— И что окно?
Он говорит:
— Подойдите. Чувствуете? Дует.
Так я узнал, что самое важное для оперных исполнителей — это форточка. Самое опасное для них — простудиться. Больше всего на свете они боятся открытых окон и сквозняков.
Через три дня, когда мы оказались уже в другом городе, первое, что сделал я сам, войдя в свой номер, — закрыл форточку. Я заразился от них! Весь тур мы проездили в машине, в которой не работал кондиционер, а окна были закрыты.
— А что вы сделали в Валенсии — окна заклеили, переселили баритона в подвал?

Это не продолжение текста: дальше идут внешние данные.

Genes:
NECTIN1 (101098252): nectin-1 isoform X2 [K06081]
NECTIN2 (101087027): nectin-2 isoform X1 [K06531]
NECTIN3 (101094872): nectin-3 isoform X1 [K06592]
NECTIN4 (101092485): nectin-4 isoform X1 [K06593]
PARD3 (101100223): partitioning defective 3 homolog isoform X1 [K04237]
SRC (101100378): proto-oncogene tyrosine-protein kinase Src isoform X3 [K05704; EC 2.7.10.2]
FARP2 (101096829): FERM, ARHGEF and pleckstrin domain-containing protein 2 isoform X1 [K06082]
CDC42 (101094772): cell division control protein 42 homolog isoform X1 [K04393]
RAC1 (101101277): ras-related C3 botulinum toxin substrate 1 isoform X1 [K04392]
RAC2 (101096744): ras-related C3 botulinum toxin substrate 2 isoform X1 [K07860]
RAC3 (101080496): ras-related C3 botulinum toxin substrate 3 isoform X1 [K07861]
WASL (101095243): neural Wiskott-Aldrich syndrome protein [K23612]
WAS (101095721): wiskott-Aldrich syndrome protein isoform X1 [K05747]
IQGAP1 (101087841): ras GTPase-activating-like protein IQGAP1 [K16848]
BAIAP2 (101087366): brain-specific angiogenesis inhibitor 1-associated protein 2 isoform X1 [K05627]
WASF1 (101083083): wiskott-Aldrich syndrome protein family member 1 isoform X2 [K05753]
WASF2 (101082837): wiskott-Aldrich syndrome protein family member 2 [K05748]
WASF3 (101086527): wiskott-Aldrich syndrome protein family member 3 isoform X1 [K06083]
AFDN (101081386): afadin isoform X1 [K05702]
LMO7 (101083391): LIM domain only protein 7 isoform X17 [K06084]
SSX2IP (101097747): afadin- and alpha-actinin-binding protein isoform X1 [K06085]
SORBS1 (101090050): sorbin and SH3 domain-containing protein 1 isoform X16 [K06086]
ACTN4 (101093978): alpha-actinin-4 isoform X1 [K05699]
ACTN1 (101097986): alpha-actinin-1 isoform X6 [K05699]
VCL (101089215): vinculin isoform X2 [K05700]
TJP1 (101082238): tight junction protein ZO-1 isoform X6 [K05701]
CDH1 (101095391): cadherin-1 [K05689]
CTNND1 (101091972): LOW QUALITY PROTEIN: catenin delta-1 [K05690]
CTNNB1 (101097342): catenin beta-1 isoform X1 [K02105]
CTNNA1 (101089324): catenin alpha-1 [K05691]
CTNNA2 (101088568): catenin alpha-2 isoform X1 [K05691]
CTNNA3 (101086346): catenin alpha-3 [K05691]
ACTG1 (100144392): actin, cytoplasmic 2 [K05692]
ACTB (101098507): actin, cytoplasmic 1 [K05692]
RHOA (101084011): transforming protein RhoA [K04513]
ACP1 (101092352): low molecular weight phosphotyrosine protein phosphatase isoform X1 [K14394; EC 3.1.3.2, 3.1.3.48]
PTPRM (101080832): receptor-type tyrosine-protein phosphatase mu isoform X8 [K05693; EC 3.1.3.48]
PTPRB (101100899): receptor-type tyrosine-protein phosphatase beta isoform X1 [K05694; EC 3.1.3.48]
PTPRF (101081238): receptor-type tyrosine-protein phosphatase F isoform X1 [K05695; EC 3.1.3.48]
PTPN1 (101099626): tyrosine-protein phosphatase non-receptor type 1 isoform X1 [K05696; EC 3.1.3.48]
PTPN6 (101087073): tyrosine-protein phosphatase non-receptor type 6 isoform X2 [K05697; EC 3.1.3.48]
PTPRJ (101086598): receptor-type tyrosine-protein phosphatase eta [K05698; EC 3.1.3.48]
CSNK2A1 (101084186): casein kinase II subunit alpha [K03097; EC 2.7.11.1]
CSNK2A2 (101093065): casein kinase II subunit alpha' isoform X1 [K03097; EC 2.7.11.1]
CSNK2B (101087664): casein kinase II subunit beta [K03115]
TCF7 (101098768): transcription factor 7 isoform X1 [K02620]
TCF7L1 (101089850): transcription factor 7-like 1 isoform X1 [K04490]
TCF7L2 (101095618): transcription factor 7-like 2 isoform X1 [K04491]
LEF1 (101088077): lymphoid enhancer-binding factor 1 isoform X2 [K04492]
IGF1R (100500937): insulin-like growth factor 1 receptor isoform X1 [K05087; EC 2.7.10.1]
INSR (100127108): insulin receptor isoform X1 [K04527; EC 2.7.10.1]
MET (493669): hepatocyte growth factor receptor precursor [K05099; EC 2.7.10.1]
EGFR (100510799): epidermal growth factor receptor isoform X1 [K04361; EC 2.7.10.1]
ERBB2 (751824): receptor tyrosine-protein kinase erbB-2 precursor [K05083; EC 2.7.10.1]
FGFR1 (101086055): fibroblast growth factor receptor 1 isoform X3 [K04362; EC 2.7.10.1]
FER (101094235): tyrosine-protein kinase Fer isoform X1 [K08889; EC 2.7.10.2]
FYN (101085720): tyrosine-protein kinase Fyn isoform X1 [K05703; EC 2.7.10.2]
YES1 (101090724): tyrosine-protein kinase Yes [K05705; EC 2.7.10.2]
MAPK1 (101087614): mitogen-activated protein kinase 1 [K04371; EC 2.7.11.24]
MAPK3 (101087958): mitogen-activated protein kinase 3 [K04371; EC 2.7.11.24]
SNAI2 (101090987): zinc finger protein SNAI2 isoform X1 [K05706]
SNAI1 (101100799): zinc finger protein SNAI1 [K05707]
TGFBR1 (101094057): TGF-beta receptor type-1 isoform X1 [K04674; EC 2.7.11.30]
TGFBR2 (101091725): TGF-beta receptor type-2 [K04388; EC 2.7.11.30]
SMAD3 (101101387): mothers against decapentaplegic homolog 3 [K23605]
SMAD4 (101093650): mothers against decapentaplegic homolog 4 isoform X1 [K04501]
EP300 (101088344): histone acetyltransferase p300 [K04498; EC 2.3.1.48]
CREBBP (101094471): CREB-binding protein isoform X1 [K04498; EC 2.3.1.48]
MAP3K7 (101095899): mitogen-activated protein kinase kinase kinase 7 isoform X1 [K04427; EC 2.7.11.25]
NLK (101080751): serine/threonine-protein kinase NLK [K04468; EC 2.7.11.24]
CDH5 (101084501): cadherin-5 isoform X2 [K06533]
HEG1 (101080319): protein HEG homolog 1 isoform X1 [K24472]
KRIT1 (101083757): krev interaction trapped protein 1 isoform X1 [K17705]
CCM2 (101100375): cerebral cavernous malformations 2 protein isoform X2 [K26416]
PDCD10 (101090640): programmed cell death protein 10 [K18269]
SMURF2 (101085162): E3 ubiquitin-protein ligase SMURF2 isoform X1 [K04678; EC 2.3.2.26]
SMURF1 (101095216): E3 ubiquitin-protein ligase SMURF1 isoform X1 [K04678; EC 2.3.2.26]
RAP1A (101094942): ras-related protein Rap-1A isoform X1 [K04353]
RAP1B (101095993): LOW QUALITY PROTEIN: ras-related protein Rap-1b [K07836]
RASIP1 (101086214): ras-interacting protein 1 [K26417]
RADIL (101094810): LOW QUALITY PROTEIN: ras-associating and dilute domain-containing protein [K26418]
ARHGAP29 (101099818): rho GTPase-activating protein 29 isoform X2 [K20644]
ROCK1 (101092552): rho-associated protein kinase 1 isoform X1 [K04514; EC 2.7.11.39]
ROCK2 (101094501): rho-associated protein kinase 2 isoform X1 [K17388; EC 2.7.11.39]
MYL2 (101101169): myosin regulatory light chain 2, ventricular/cardiac muscle isoform [K10351]
MYL5 (493974): myosin light chain 5 [K12753]
MYL7 (101095326): myosin regulatory light chain 2, atrial isoform isoform X2 [K12754]
MYL9 (101097882): myosin regulatory light polypeptide 9 isoform X1 [K12755]
MYL10 (101082365): myosin regulatory light chain 10 isoform X1 [K12756]
101085247: myosin regulatory light chain 12B [K12757]
101085837: myosin regulatory light polypeptide 9 isoform X2 [K12757]
MYL11 (101094812): myosin regulatory light chain 2, skeletal muscle isoform [K12758]

Related pathways:
MAPK signaling pathway; Cytokine-cytokine receptor interaction; Wnt signaling pathway; TGF-beta signaling pathway; Tight junction; Regulation of actin cytoskeleton
One subsystem of EMBL GEMs Actinoplanes rectilineatus NRRL B 16090, a genome-scale metabolic model of Actinoplanes rectilineatus NRRL B 16090: 8 reactions and 1 gene.
The model file names no subsystems; reactions are grouped by the subsystem or pathway that their identifiers have in BiGG, VMH, KEGG or MetaCyc.

reaction | equation | compartment | EC | gene rule | PMID
3 Hydroxyacyl ACPCoA Transacylase | (R)-3-Hydroxydodecanoyl-[acyl-carrier protein] + Coenzyme A <-> Acyl carrier protein + (R)-3-Hydroxydodecanoyl-CoA | cytosol | - | - | -
3 Hydroxyacyl ACPCoA Transacylase | (R)-3-Hydroxytetradecanoyl-[acyl-carrier protein] + Coenzyme A <-> Acyl carrier protein + (R)-3-hydroxytetradecanoyl-coa | cytosol | - | - | -
3 Hydroxyacyl ACPCoA Transacylase | (R)-3-Hydroxyhexanoyl-[acyl-carrier protein] + Coenzyme A <-> Acyl carrier protein + (R)-Hydroxyhexanoyl-CoA | cytosol | - | - | -
3 Hydroxyacyl ACPCoA Transacylase | (R)-3-Hydroxyoctanoyl-[acyl-carrier protein] + Coenzyme A <-> Acyl carrier protein + (R)-Hydroxyoctanoyl-CoA | cytosol | - | - | -
3R  3 Hydroxyacyl CoANADP oxidoreductase | 3-Oxooctanoyl-CoA + H+ + Nicotinamide adenine dinucleotide phosphate - reduced <-> Nicotinamide adenine dinucleotide phosphate + (R)-Hydroxyoctanoyl-CoA | cytosol | 1.1.1.36 | WP_045745821.1 | -
3R  3 Hydroxyacyl CoANADP oxidoreductase | 3-Oxohexanoyl-CoA + H+ + Nicotinamide adenine dinucleotide phosphate - reduced <-> Nicotinamide adenine dinucleotide phosphate + (R)-Hydroxyhexanoyl-CoA | cytosol | 1.1.1.36 | WP_045745821.1 | -
3R  3 Hydroxyacyl CoANADP oxidoreductase | 3-Oxotetradecanoyl-CoA + H+ + Nicotinamide adenine dinucleotide phosphate - reduced <-> Nicotinamide adenine dinucleotide phosphate + (R)-3-hydroxytetradecanoyl-coa | cytosol | 1.1.1.36 | WP_045745821.1 | -
R  Hydroxyacyl CoANADP oxidoreductase | 3-Oxododecanoyl-CoA + H+ + Nicotinamide adenine dinucleotide phosphate - reduced <-> Nicotinamide adenine dinucleotide phosphate + (R)-3-Hydroxydodecanoyl-CoA | cytosol | - | WP_045745821.1 | -

Subsystem: PHAs Metabolism
L-phenylalanine degradation in Celeribacter neptunius

Class: Amino-acid degradation. Proteins placed by automatic annotation (unreviewed entries).

Other members. Genes: SAMN04487991_2326 (A0A1I3S4A7)
L-phenylalanine degradation in Chryseobacterium polytrichastri

Class: Amino-acid degradation. Proteins placed by automatic annotation (unreviewed entries).

Other members. Genes: SAMN05444267_1004116 (A0A1M6SSS8)
L-phenylalanine degradation in Ferrimonas balearica DSM 9799

Class: Amino-acid degradation. Proteins placed by automatic annotation (unreviewed entries).

Sub-pathway: acetoacetate and fumarate from L-phenylalanine
Step 1 of 6: phenylalanine 4-monooxygenase (EC 1.14.16.1). Genes: Fbal_2580 (E1SPG5)
  (6R)-L-erythro-5,6,7,8-tetrahydrobiopterin + L-phenylalanine + O2 = (4aS,6R)-4a-hydroxy-L-erythro-5,6,7,8-tetrahydrobiopterin + L-tyrosine [RHEA:20273]
Step 4 of 6: homogentisate 1,2-dioxygenase (EC 1.13.11.5). Genes: hmgA (Fbal_2864, E1SSR2)
  homogentisate + O2 = 4-maleylacetoacetate + H(+) [RHEA:15449]

Not placed at a step:
Other members. Genes: Fbal_2863 (E1SSR1)
Organism: Vibrio gigantis. Proteins placed by automatic annotation (unreviewed entries).

Sub-pathway: acetoacetate and fumarate from L-phenylalanine
Step 1 of 6: phenylalanine 4-monooxygenase (EC 1.14.16.1). Genes: F4W18_02255 (A0A5M9P5D2)
  (6R)-L-erythro-5,6,7,8-tetrahydrobiopterin + L-phenylalanine + O2 = (4aS,6R)-4a-hydroxy-L-erythro-5,6,7,8-tetrahydrobiopterin + L-tyrosine [RHEA:20273]

Pathway: L-phenylalanine degradation (amino-acid degradation) in Vibrio gigantis.
Organism: Fundulus heteroclitus. Proteins placed by automatic annotation (unreviewed entries).

Sub-pathway: acetoacetate and fumarate from L-phenylalanine
Step 1 of 6: phenylalanine 4-monooxygenase (EC 1.14.16.1). Genes: ENSFHEG00000003406.1 (A0A3Q2NTL3)
  (6R)-L-erythro-5,6,7,8-tetrahydrobiopterin + L-phenylalanine + O2 = (4aS,6R)-4a-hydroxy-L-erythro-5,6,7,8-tetrahydrobiopterin + L-tyrosine [RHEA:20273]
Step 2 of 6: tyrosine transaminase (EC 2.6.1.5); aromatic-amino-acid transaminase (EC 2.6.1.57). Genes: ENSFHEG00000009125.1 (A0A3Q2QGK9)
  L-tyrosine + 2-oxoglutarate = 3-(4-hydroxyphenyl)pyruvate + L-glutamate [RHEA:15093]
Step 4 of 6: homogentisate 1,2-dioxygenase (EC 1.13.11.5). Genes: ENSFHEG00000004361.1 (A0A3Q2Q8W0)
  homogentisate + O2 = 4-maleylacetoacetate + H(+) [RHEA:15449]
Step 5 of 6: maleylacetoacetate isomerase (EC 5.2.1.2); glutathione transferase (EC 2.5.1.18). Genes: ENSFHEG00000016997.1 (A0A3Q2QTR0)
  4-maleylacetoacetate = 4-fumarylacetoacetate [RHEA:14817]
  RX + glutathione = an S-substituted glutathione + a halide anion + H(+) [RHEA:16437]
Step 6 of 6: fumarylacetoacetase (EC 3.7.1.2). Genes: ENSFHEG00000009776.1 (A0A3Q2QJH6)
  4-fumarylacetoacetate + H2O = acetoacetate + fumarate + H(+) [RHEA:10244]

Not placed at a step:
Other members. Genes: ENSFHEG00000004361.1 (A0A3Q2NVN3)

Pathway: L-phenylalanine degradation (amino-acid degradation) in Fundulus heteroclitus.
L-phenylalanine degradation in Drosophila hydei

Class: Amino-acid degradation. Proteins placed by automatic annotation (unreviewed entries).

Sub-pathway: acetoacetate and fumarate from L-phenylalanine
Step 2 of 6: tyrosine transaminase (EC 2.6.1.5); aromatic-amino-acid transaminase (EC 2.6.1.57). Genes: LOC111593010 (A0A6J1L4E6)
  L-tyrosine + 2-oxoglutarate = 3-(4-hydroxyphenyl)pyruvate + L-glutamate [RHEA:15093]
Step 4 of 6: homogentisate 1,2-dioxygenase (EC 1.13.11.5). Genes: LOC111592539 (A0A6J1L6S4)
  homogentisate + O2 = 4-maleylacetoacetate + H(+) [RHEA:15449]
Step 5 of 6: maleylacetoacetate isomerase (EC 5.2.1.2). Genes: LOC111593686 (A0A6J1LD83)
  4-maleylacetoacetate = 4-fumarylacetoacetate [RHEA:14817]
Step 5 of 6: maleylacetoacetate isomerase (EC 5.2.1.2); glutathione transferase (EC 2.5.1.18). Genes: LOC111593679 (A0A6J1LGB0)
  4-maleylacetoacetate = 4-fumarylacetoacetate [RHEA:14817]
  RX + glutathione = an S-substituted glutathione + a halide anion + H(+) [RHEA:16437]
Step 6 of 6: fumarylacetoacetase (EC 3.7.1.2). Genes: LOC111597529 (A0A6J1LSJ8)
  4-fumarylacetoacetate + H2O = acetoacetate + fumarate + H(+) [RHEA:10244]
EMBL GEMs Spiroplasma sabaudiense Ar 1343: Purine and Pyrimidine Biosynthesis
Organism: Spiroplasma sabaudiense Ar 1343
12 reactions and 6 genes.
The model file names no subsystems; reactions are grouped by the subsystem or pathway that their identifiers have in BiGG, VMH, KEGG or MetaCyc.

1. Adenylosuccinate synthase (ADSS), EC 6.3.4.4
   L-Aspartate + GTP + IMP → N6-(1,2-Dicarboxyethyl)-AMP + GDP + 2 H+ + Phosphate  (cytosol)
   Genes: WP_025251372.1

2. Adenylsuccinate lyase (ADSL1r), EC 4.3.2.2
   N6-(1,2-Dicarboxyethyl)-AMP ⇌ AMP + Fumarate  (cytosol)
   Genes: WP_025251371.1

3. Adenylosuccinate lyase (ADSL2r), EC 4.3.2.2
   (S)-2-[5-Amino-1-(5-phospho-D-ribosyl)imidazole-4-carboxamido]succinate ⇌ 5-Amino-1-(5-Phospho-D-ribosyl)imidazole-4-carboxamide + Fumarate  (cytosol)
   Genes: WP_025251371.1

4. Phosphoribosylaminoimidazolecarboxamide formyltransferase (AICART), EC 2.1.2.3
   10-Formyltetrahydrofolate + 5-Amino-1-(5-Phospho-D-ribosyl)imidazole-4-carboxamide ⇌ 5-Formamido-1-(5-phospho-D-ribosyl)imidazole-4-carboxamide + 5,6,7,8-Tetrahydrofolate  (cytosol)

5. IMP cyclohydrolase (IMPC), EC 3.5.4.10
   H2O + IMP ⇌ 5-Formamido-1-(5-phospho-D-ribosyl)imidazole-4-carboxamide  (cytosol)

6. Aminoimidazole riboside kinase (AIRSK)
   ATP + Aminoimidazole-riboside → ADP + 5-amino-1-(5-phospho-D-ribosyl)imidazole + H+  (cytosol)

7. CTP synthase (glutamine) (CTPS2), EC 6.3.4.2
   ATP + L-Glutamine + H2O + UTP → ADP + CTP + L-Glutamate + 2 H+ + Phosphate  (cytosol)
   Genes: WP_025251358.1

8. IMP dehydrogenase (IMPD), EC 1.1.1.205
   H2O + IMP + NAD+ → H+ + NADH + Xanthosine 5'-phosphate  (cytosol)
   Genes: WP_025250780.1

9. GMP synthase (GMPS), EC 6.3.5.2
   ATP + Ammonium + Xanthosine 5'-phosphate → AMP + GMP + 2 H+ + Diphosphate  (cytosol)
   Genes: WP_025250779.1

10. Guanylate kinase  GMPdATP (GK2), EC 2.7.4.8
   DATP + GMP ⇌ DADP + GDP  (cytosol)
   Genes: WP_025251206.1

11. GMP synthase (GMPS2), EC 6.3.5.2
   ATP + L-Glutamine + H2O + Xanthosine 5'-phosphate → AMP + L-Glutamate + GMP + 2 H+ + Diphosphate  (cytosol)
   Genes: WP_025250779.1

12. Phosphoribosylaminoimidazolesuccinocarboxamide synthase (PRASCSi), EC 6.3.2.6
   5-amino-1-(5-phospho-D-ribosyl)imidazole-4-carboxylate + L-Aspartate + ATP → (S)-2-[5-Amino-1-(5-phospho-D-ribosyl)imidazole-4-carboxamido]succinate + ADP + H+ + Phosphate  (cytosol)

— Могу сказать, как поступил бы сейчас. Не посмеялся бы, как смеялся тогда, а я высмеял его страхи. Сейчас отнесся бы к этому серьезно: спустился на ресепшен и попросил бы поменять номер, а не настаивал бы на своем...
— Хрестоматийное — люди ссорятся из-за денег. Удалось вам не совершить ошибки, когда вы начинали работать с такими величинами, как Джигарханян, Гундарева, Гаркалин?
— Наташа не была человеком, который, грубо говоря, идет на съемки, снимается один день, а на второй говорит: «Вы знаете, я передумала. Мне мало денег».
Нет, упаси боже. С ней непросто было договариваться, но если вы все решили, то это уже было железно. Не могу себе представить, что могло бы произойти, если бы Наташа не выполнила данного слова.
И все же я сделал очень большую ошибку. История была простой. Я для себя решил, что весь гонорар разделю на четыре равные части. Мне казалось это правильным, благородным и достойным, и я стал претворять принятое решение в жизнь. Первым был Джигарханян.
— Армен Борисович, я хочу предложить вам такой же гонорар, который будет получать и Наташа.
Армен Борисович сказал:
— Хорошо, сынок.
Мне очень нравилось, когда он меня так называл. Это уже потом я узнал, что детей у лейтенанта Шмидта было много.
Следующей была Гундарева.
— Наташа, нам надо поговорить об условиях вашей работы в спектакле.
— О чем говорить, Лень, ведь мы еще только начинаем. Еще не выпустили спектакль. Зачем торопиться? Ну что, мы с тобой не договоримся?
Я подумал: «А действительно, ну разве мы с Наташей не договоримся?»
За два дня до премьеры подошел снова:
— Наташа, нам нужно договориться...
— Что здесь договариваться, Леня? Значит так: ездить я буду так, жить так, а платить ты мне будешь столько!
— Сумма оказалась большей, чем вы рассчитывали?
— Это неважно, больше или меньше. Важно другое: уже не я что-то предлагал артисту, а артист меня поставил перед фактом. Сразу же мысленно ее поблагодарил: «Наташа, какая ты молодец. Такой классный урок!» И подумал: «Ни один человек больше не придет на первую репетицию без подписанного контракта».
Я молчал, Наташа это заметила и сказала:
— Леня, пожалуйста, если тебя не устраивает, замени меня. У нас же еще есть время.
До премьеры оставалось два дня...
— Как вы выкрутились?
— Никак. Принял как должное, потом вздул цены для следующих прокатчиков. На практике уяснил механизм ценообразования. И за другие деньги люди все равно расхватывали билеты, на люстрах сидели. При этом я был честен перед собой. Чувствовал себя комфортно, потому что это не я создал такую ситуацию.